**Work instruction**
Nothing below is to be printed except the lines between the line holding "# Oxidative phosphorylation" and the line holding "Succinate + Quinone", inclusive, each exactly as it appears.
START Extracted data
L-valine degradation in Galbula dea

Class: Amino-acid degradation. Proteins placed by automatic annotation (unreviewed entries).

Member: 3-hydroxyisobutyryl-CoA hydrolase (EC 3.1.2.4). Genes: Hibch (GALDEA_R05355, A0A7K9T157)
  3-hydroxy-2-methylpropanoyl-CoA + H2O = 3-hydroxy-2-methylpropanoate + CoA + H(+) [RHEA:20888]
Organism: Perkinsus chesapeaki. Proteins placed by automatic annotation (unreviewed entries).

Member: 3-hydroxyisobutyrate dehydrogenase (EC 1.1.1.31). Genes: FOL47_007345 (A0A7J6MWE1)
  3-hydroxy-2-methylpropanoate + NAD(+) = 2-methyl-3-oxopropanoate + NADH + H(+) [RHEA:17681]

Pathway: L-valine degradation (amino-acid degradation) in Perkinsus chesapeaki.
L-valine degradation in Mycolicibacterium gilvum Spyr1

Class: Amino-acid degradation. Proteins placed by automatic annotation (unreviewed entries).

Member: 3-hydroxyisobutyrate dehydrogenase (EC 1.1.1.31). Genes: Mspyr1_44300 (E6TE77)
  3-hydroxy-2-methylpropanoate + NAD(+) = 2-methyl-3-oxopropanoate + NADH + H(+) [RHEA:17681]
Organism: Adineta steineri. Proteins placed by automatic annotation (unreviewed entries).

Member: 3-hydroxyisobutyrate dehydrogenase (EC 1.1.1.31). Genes: QVE165_LOCUS3792 (A0A813S1S9), QVE165_LOCUS27859 (A0A813SY03), QVE165_LOCUS4009 (A0A813SYA7), QVE165_LOCUS25038 (A0A814VCU7)
  3-hydroxy-2-methylpropanoate + NAD(+) = 2-methyl-3-oxopropanoate + NADH + H(+) [RHEA:17681]
Member: 3-hydroxyisobutyryl-CoA hydrolase (EC 3.1.2.4). Genes: QVE165_LOCUS6582 (A0A814AVU5), QVE165_LOCUS22933 (A0A814SPN8)
  3-hydroxy-2-methylpropanoyl-CoA + H2O = 3-hydroxy-2-methylpropanoate + CoA + H(+) [RHEA:20888]

Pathway: L-valine degradation (amino-acid degradation) in Adineta steineri.
L-valine degradation in Fusarium globosum

Class: Amino-acid degradation. Proteins placed by automatic annotation (unreviewed entries).

Member: 3-hydroxyisobutyrate dehydrogenase (EC 1.1.1.31). Genes: FGLOB1_6538 (A0A8H5YBF7)
  3-hydroxy-2-methylpropanoate + NAD(+) = 2-methyl-3-oxopropanoate + NADH + H(+) [RHEA:17681]
Tetrahydrofolate biosynthesis, GTP => THF (module M00126, complete in this genome)
(1) GTP => Formamidopyrimidine nucleoside triphosphate. GTP + H2O <=> Formamidopyrimidine nucleoside triphosphate (R00428, EC 3.5.4.16). Catalysed by GTP cyclohydrolase IA: folE (Smlt4659).
(2) Formamidopyrimidine nucleoside triphosphate => 2,5-Diaminopyrimidine nucleoside triphosphate. Formamidopyrimidine nucleoside triphosphate + H2O <=> 2,5-Diaminopyrimidine nucleoside triphosphate + Formate (R05046, EC 3.5.4.16). Catalysed by GTP cyclohydrolase IA: folE.
(3) 2,5-Diaminopyrimidine nucleoside triphosphate <=> 2,5-Diamino-6-(5'-triphosphoryl-3',4'-trihydroxy-2'-oxopentyl)-amino-4-oxopyrimidine (R05048, EC 3.5.4.16). Catalysed by GTP cyclohydrolase IA: folE.
(4) 2,5-Diamino-6-(5'-triphosphoryl-3',4'-trihydroxy-2'-oxopentyl)-amino-4-oxopyrimidine => 7,8-Dihydroneopterin 3'-triphosphate. 7,8-Dihydroneopterin 3'-triphosphate + H2O <=> 2,5-Diamino-6-(5'-triphosphoryl-3',4'-trihydroxy-2'-oxopentyl)-amino-4-oxopyrimidine (R04639, EC 3.5.4.16). Catalysed by GTP cyclohydrolase IA: folE.
(5) 7,8-Dihydroneopterin 3'-triphosphate => Dihydroneopterin phosphate. Reaction R04638. No gene of this genome is placed on this step.
(6) Dihydroneopterin phosphate => 7,8-Dihydroneopterin. Reaction R04621. No gene of this genome is placed on this step.
* Alternative to steps 5-6: 7,8-Dihydroneopterin 3'-triphosphate => 7,8-Dihydroneopterin. 7,8-Dihydroneopterin 3'-triphosphate + 3 H2O <=> 7,8-Dihydroneopterin + 3 Orthophosphate (R04620, EC 3.1.3.1). Catalysed by alkaline phosphatase: phoA (Smlt4232), Smlt3463; alkaline phosphatase D: Smlt1754, phoD (Smlt3202).
(7) 7,8-Dihydroneopterin => 6-(Hydroxymethyl)-7,8-dihydropterin. 7,8-Dihydroneopterin <=> Glycolaldehyde + 6-(Hydroxymethyl)-7,8-dihydropterin (R03504, EC 4.1.2.25). Catalysed by 7,8-dihydroneopterin aldolase/epimerase/oxygenase: folB (Smlt0447).
(8) 6-(Hydroxymethyl)-7,8-dihydropterin => 6-Hydroxymethyl-7,8-dihydropterin diphosphate. ATP + 6-(Hydroxymethyl)-7,8-dihydropterin <=> AMP + 6-Hydroxymethyl-7,8-dihydropterin diphosphate (R03503, EC 2.7.6.3). Catalysed by 2-amino-4-hydroxy-6-hydroxymethyldihydropteridine diphosphokinase: Smlt4031, Smlt1778.
(9) From the product of step 7: 6-(Hydroxymethyl)-7,8-dihydropterin => Dihydropteroate. 6-(Hydroxymethyl)-7,8-dihydropterin + 4-Aminobenzoate <=> Dihydropteroate + H2O (R03066, EC 2.5.1.15). Catalysed by dihydropteroate synthase: folP (Smlt1734).
(10) From the product of step 8: 6-Hydroxymethyl-7,8-dihydropterin diphosphate => Dihydropteroate. 6-Hydroxymethyl-7,8-dihydropterin diphosphate + 4-Aminobenzoate <=> Diphosphate + Dihydropteroate (R03067, EC 2.5.1.15). Catalysed by dihydropteroate synthase: folP.
(11) Dihydropteroate => Dihydrofolate. ATP + Dihydropteroate + L-Glutamate <=> ADP + Orthophosphate + Dihydrofolate (R02237, EC 6.3.2.12, 6.3.2.17). Catalysed by dihydrofolate synthase / folylpolyglutamate synthase: folC (Smlt0964).
(12) Dihydrofolate <=> Tetrahydrofolate. Tetrahydrofolate + NAD+ <=> Dihydrofolate + NADH + H+ (R00936, EC 1.5.1.3). Catalysed by dihydrofolate reductase: folA (Smlt0814). Alternatively: Tetrahydrofolate + NADP+ <=> Dihydrofolate + NADPH + H+ (R00939, EC 1.5.1.3). Catalysed by dihydrofolate reductase: folA.
# Oxidative phosphorylation - Chondromyces crocatus
KEGG pathway ccro00190
Organism: Chondromyces crocatus (Prokaryotes > Bacteria > Myxococcota > Chondromyces)
Class: Metabolism > Energy metabolism

[Reactions]
Succinate + Quinone => Fumarate + Hydroquinone. Quinone + Succinate <=> Hydroquinone + Fumarate (R02164, EC 1.3.5.1). Catalysed by succinate dehydrogenase flavoprotein subunit: sdhA (CMC5_077520), CMC5_004030; succinate dehydrogenase iron-sulfur subunit: sdhA (CMC5_077510), sdhB (CMC5_004020); succinate dehydrogenase cytochrome b subunit: sdhA (CMC5_077530), sdhA (CMC5_004040).
Ubiquinone + NADH + H+ => Ubiquinol + NAD+. Ubiquinone + NADH + H+ + 4 H+ <=> Ubiquinol + NAD+ + 4 H+ (R11945, EC 7.1.1.2). Catalysed by NADH-quinone oxidoreductase subunit A: nuoA (CMC5_080960); NADH-quinone oxidoreductase subunit B: nuoB (CMC5_080970); NADH-quinone oxidoreductase subunit C: CMC5_080980; NADH-quinone oxidoreductase subunit D: nuoD (CMC5_080990); NADH-quinone oxidoreductase subunit E: ndh (CMC5_040470); NADH-quinone oxidoreductase subunit F: ndh (CMC5_040480); NADH-quinone oxidoreductase subunit G: ndh (CMC5_081000); NADH-quinone oxidoreductase subunit H: CMC5_082050, CMC5_081010; NADH-quinone oxidoreductase subunit I: CMC5_081020; NADH-quinone oxidoreductase subunit J: CMC5_040490; NADH-quinone oxidoreductase subunit K: CMC5_040500; NADH-quinone oxidoreductase subunit L: CMC5_040510, CMC5_008610; NADH-quinone oxidoreductase subunit M: ndh (CMC5_008620), ndh (CMC5_040520), CMC5_009260; NADH-quinone oxidoreductase subunit N: CMC5_040530.

[Other genes on the map]
ndh (CMC5_026420): NADH dehydrogenase [K03885; EC 1.6.5.9]
CMC5_044770: oxidoreductase [K03885; EC 1.6.5.9]
cyoE (CMC5_058590): protoheme IX farnesyltransferase [K02257; EC 2.5.1.141]
CMC5_081640: uncharacterized protein [K02277; EC 7.1.1.9]
CMC5_063650: uncharacterized protein [K02277; EC 7.1.1.9]
ctaE (CMC5_081650): cytochrome C oxidase subunit III [K02276; EC 7.1.1.9]
ctaE (CMC5_063640): cytochrome C oxidase subunit III [K02276; EC 7.1.1.9]
CMC5_081660: cytochrome C oxidase subunit I [K02274; EC 7.1.1.9]
CMC5_063630: cytochrome C oxidase subunit I [K02274; EC 7.1.1.9]
coxB (CMC5_081670): cytochrome C oxidase subunit II [K02275; EC 7.1.1.9]
coxB (CMC5_063620): cytochrome C oxidase subunit II [K02275; EC 7.1.1.9]
CMC5_062180: cytochrome oxidase assembly protein [K02259; EC 1.17.99.9]
cydA (CMC5_009690): cytochrome D ubiquinol oxidase subunit I [K00425; EC 7.1.1.7]
cydB (CMC5_009700): cytochrome D ubiquinol oxidase subunit II [K00426; EC 7.1.1.7]
CMC5_084600: F0F1 ATP synthase subunit alpha [K02111; EC 7.1.2.2, 7.2.2.1]
CMC5_039710: F0F1 ATP synthase subunit beta [K02112; EC 7.1.2.2, 7.2.2.1]
CMC5_084590: F0F1 ATP synthase subunit gamma [K02115]
CMC5_084610: ATP synthase subunit delta [K02113]
CMC5_039700: H+-transporting two-sector ATPase [K02114]
CMC5_007230: ATP synthase subunit a [K02108]
CMC5_084620: ATP synthase subunit B [K02109]
CMC5_084630: H+-transporting two-sector ATPase [K02109]
CMC5_007220: ATP synthase subunit c [K02110]
ppa (CMC5_058670): inorganic pyrophosphatase [K01507; EC 3.6.1.1]
dehII (CMC5_061050): haloacid dehalogenase [K06019; EC 3.6.1.1]
ppk (CMC5_018530): polyphosphate kinase [K00937; EC 2.7.4.1]

[Modules complete in this genome]
NADH:quinone oxidoreductase, prokaryotes (M00144)
Cytochrome c oxidase, prokaryotes (M00155)
F-type ATPase, prokaryotes and chloroplasts (M00157)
END Extracted data
**Result**
# Oxidative phosphorylation - Chondromyces crocatus
KEGG pathway ccro00190
Organism: Chondromyces crocatus (Prokaryotes > Bacteria > Myxococcota > Chondromyces)
Class: Metabolism > Energy metabolism

[Reactions]
Succinate + Quinone => Fumarate + Hydroquinone. Quinone + Succinate <=> Hydroquinone + Fumarate (R02164, EC 1.3.5.1). Catalysed by succinate dehydrogenase flavoprotein subunit: sdhA (CMC5_077520), CMC5_004030; succinate dehydrogenase iron-sulfur subunit: sdhA (CMC5_077510), sdhB (CMC5_004020); succinate dehydrogenase cytochrome b subunit: sdhA (CMC5_077530), sdhA (CMC5_004040).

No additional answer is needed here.